The species can be found in eastern Siberia as well as in Yakutia, the Altai Mountains and northern Mongolia. Apart from beauty and grace, according to scientists, Siberian brown bears also have something special in their saliva: the microorganism Bacillus pumilus, which are used to produce the antibiotic, amicoumacin A.
This medicine has proven to be highly effective against another dangerous bacteria, Staphylococcus aureus, a cause of many human diseases.
To test the bears, fearless scientists from the Institute of Bioorganic Chemistry in Russia had to first catch them in the Siberian taiga. Then their saliva was tested with help from colleagues at Yale University in the U.S.
The scientists weren’t looking for antibiotics in bear saliva: their research was part of a major project on the wild animal microbiome, which means their entire community of microorganisms.
According to scientists, Staphylococcus aureus often develops resistance to medicines.
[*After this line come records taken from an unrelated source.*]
One subsystem of AGORA2 Bacillus mycoides AH621, a genome-scale metabolic model of Bacillus mycoides AH621, version 2.01: 26 reactions and 40 genes.

reaction | equation | compartment | EC | gene rule | PMID
O3-Acetyl-L-serine acetate-lyase (adding 3,4-dihydroxypyridin-1-yl) | 3,4-Dihydroxypyridine + O-Acetyl-L-serine <-> 3-(3,4-Dihydroxypyridin-1-yl)-L-alanine + Acetate + 2 proton | cytosol | - | BCERE0007_RS25890 | -
aspartate kinase, irreversible | L-aspartate + ATP -> 4-Phospho-L-aspartate + ADP | cytosol | - | 526972.3.2680.peg or 526972.3.4555.peg | -
aspartate-semialdehyde dehydrogenase | L-Aspartate 4-semialdehyde + Nicotinamide adenine dinucleotide phosphate + hydrogenphosphate <-> 4-Phospho-L-aspartate + proton + Nicotinamide adenine dinucleotide phosphate - reduced | cytosol | 1.2.1.11 | 526972.3.3197_2.peg or 526972.3.4554_2.peg | -
choline dehydrogenase | Choline + Nicotinamide adenine dinucleotide -> betaine aldehyde + proton + Nicotinamide adenine dinucleotide - reduced | cytosol | 1.1.1.-, 1.1.1.1 | WP_002165322.1 or WP_002014240.1 or WP_002013180.1 or BCERE0007_RS12220 or BCERE0007_RS20125 or WP_002165894.1 or BCERE0007_RS10470 | -
betaine-aldehyde dehydrogenase | betaine aldehyde + Water + Nicotinamide adenine dinucleotide -> glycine betaine + 2 proton + Nicotinamide adenine dinucleotide - reduced | cytosol | 1.2.1.8 | BCERE0007_RS06140 | -
betaine-aldehyde dehydrogenase | betaine aldehyde + Water + Nicotinamide adenine dinucleotide phosphate -> glycine betaine + 2 proton + Nicotinamide adenine dinucleotide phosphate - reduced | cytosol | 1.2.1.8 | BCERE0007_RS06140 | -
L-Serine hydro-lyase (adding homocysteine) | Hydrogen sulfide + L-serine -> L-cysteine + Water | cytosol | - | BCERE0007_RS20140 | -
pro-D[c]:oxygen oxidoreductase (deaminating) | O2 + D-proline -> 1-pyrroline-2-carboxylate + Hydrogen peroxide + proton | cytosol | 1.4.3.3 | BCERE0007_RS11505 | -
Glycine Hydroxymethyltransferase, Reversible | L-serine + 5,6,7,8-Tetrahydrofolate <-> Glycine + Water + 5,10-Methylenetetrahydrofolate | cytosol | 2.1.2.1 | 526972.3.287.peg | -
glycine-cleavage complex | Glycine + proton + Lipoylprotein -> S-Aminomethyldihydrolipoylprotein + Carbon dioxide | cytosol | 1.4.4.2 | BCERE0007_RS19125 or BCERE0007_RS19120 | -
glycine cleavage complex | S-Aminomethyldihydrolipoylprotein + 5,6,7,8-Tetrahydrofolate -> Dihydrolipolprotein + 5,10-Methylenetetrahydrofolate + Ammonium | cytosol | 2.1.2.10 | (BCERE0007_RS19115 and BCERE0007_RS23110) or (BCERE0007_RS01385 or WP_002124872.1) | -
glycine-cleavage complex | Dihydrolipolprotein + Nicotinamide adenine dinucleotide -> proton + Lipoylprotein + Nicotinamide adenine dinucleotide - reduced | cytosol | 1.8.1.4 | (BCERE0007_RS23110 and unknown gene) or (BCERE0007_RS23110 and BCERE0007_RS19120 and BCERE0007_RS19125) | -
glycine C-acetyltransferase irreversible | Acetyl-CoA + Glycine -> L-2-amino-3-oxobutanoic acid + Coenzyme A | cytosol | - | 526972.3.1351_4.peg | -
glycerate dehydrogenase | proton + 3-hydroxypyruvate + Nicotinamide adenine dinucleotide - reduced <-> D-glycerate + Nicotinamide adenine dinucleotide | cytosol | 1.1.1.29 | (BCERE0007_RS22695 or BCERE0007_RS06810) or (BCERE0007_RS22695 or BCERE0007_RS06810) or (BCERE0007_RS22695 or BCERE0007_RS06810) | -
Glycerate dehydrogenase (NADP) | proton + 3-hydroxypyruvate + Nicotinamide adenine dinucleotide phosphate - reduced <-> D-glycerate + Nicotinamide adenine dinucleotide phosphate | cytosol | 1.1.1.79, 1.1.1.81 | (BCERE0007_RS22695 or BCERE0007_RS06810) or (BCERE0007_RS06810 or BCERE0007_RS22695) | -
homoserine dehydrogenase (NADH) | L-homoserine + Nicotinamide adenine dinucleotide <-> L-Aspartate 4-semialdehyde + proton + Nicotinamide adenine dinucleotide - reduced | cytosol | 1.1.1.3 | 526972.3.2813.peg or 526972.3.3454.peg or 526972.3.386.peg | -
homoserine dehydrogenase (NADPH) | L-homoserine + Nicotinamide adenine dinucleotide phosphate <-> L-Aspartate 4-semialdehyde + proton + Nicotinamide adenine dinucleotide phosphate - reduced | cytosol | 1.1.1.3 | 526972.3.2813.peg or 526972.3.3454.peg or 526972.3.386.peg | -
homoserine kinase | ATP + L-homoserine -> ADP + proton + O-phosphonato-L-homoserine(2-) | cytosol | 2.7.1.39 | 526972.3.2815_6.peg | -
Threonine Synthase | Water + O-phosphonato-L-homoserine(2-) -> hydrogenphosphate + L-threonine | cytosol | 4.2.3.1 | 526972.3.2814.peg | -
Threonine aldolase | L-threonine -> Acetaldehyde + Glycine | cytosol | - | 526972.3.4242.peg | -
L-threonine dehydrogenase | Nicotinamide adenine dinucleotide + L-threonine -> L-2-amino-3-oxobutanoic acid + proton + Nicotinamide adenine dinucleotide - reduced | cytosol | 1.1.1.103 | 526972.3.1350.peg | -
L-Threonine Deaminase | L-threonine -> 2-Oxobutanoate + Ammonium | cytosol | 4.3.1.19 | 526972.3.2629_3.peg or 526972.3.3225_2.peg | -
3-Phospho-D-glycerateNAD+ 2-oxidoreductase | 3-Phospho-D-glycerate + Nicotinamide adenine dinucleotide <-> 3-phosphonatooxypyruvate(3-) + proton + Nicotinamide adenine dinucleotide - reduced | cytosol | 1.1.1.95 | 526972.3.3911.peg | -
Phosphoserine Transaminase | 3-phosphonatooxypyruvate(3-) + L-glutamate -> 2-Oxoglutarate + O-Phospho-L-serine | cytosol | 2.6.1.52 | 526972.3.3912_2.peg | -
sarcosine oxidase | Water + O2 + Sarcosine -> formaldehyde + Glycine + Hydrogen peroxide | cytosol | 1.5.3.1 | (BCERE0007_RS11490 or BCERE0007_RS11485) and unknown gene | -
d_Serine deaminase | D-serine -> Ammonium + Pyruvate | cytosol | 4.3.1.18 | BCERE0007_RS08815 or WP_002012258.1 | -

Genes: BCERE0007_RS25890, 526972.3.3197_2.peg, 526972.3.4554_2.peg, 526972.3.2680.peg, 526972.3.4555.peg, BCERE0007_RS06140, WP_002165322.1, WP_002014240.1, WP_002013180.1, BCERE0007_RS12220, BCERE0007_RS20125, WP_002165894.1, BCERE0007_RS10470, BCERE0007_RS20140, BCERE0007_RS11505, BCERE0007_RS19125, BCERE0007_RS19120, BCERE0007_RS19115, BCERE0007_RS23110, BCERE0007_RS01385, WP_002124872.1, 526972.3.287.peg, 526972.3.1351_4.peg, BCERE0007_RS22695, BCERE0007_RS06810, 526972.3.2813.peg, 526972.3.3454.peg, 526972.3.386.peg, 526972.3.2815_6.peg, 526972.3.3911.peg, 526972.3.3912_2.peg, BCERE0007_RS11490, BCERE0007_RS11485, BCERE0007_RS08815, WP_002012258.1, 526972.3.4242.peg, 526972.3.1350.peg, 526972.3.2629_3.peg, 526972.3.3225_2.peg, 526972.3.2814.peg

Subsystem: Glycine, serine, alanine, and threonine metabolism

That’s why the unexpected discovery of a new antibiotic is so important.
In addition to helping develop new methods of treatment, the research will help scientists to understand the mechanisms of antibiotic resistance.
“The ability of wild animals to thrive while surrounded by aggressive microorganisms might be partially mediated by their microbiota, making this kind of microbiota a potentially attractive niche for the targeted screening of antibiotics and prospective probiotic strains,” scientists said.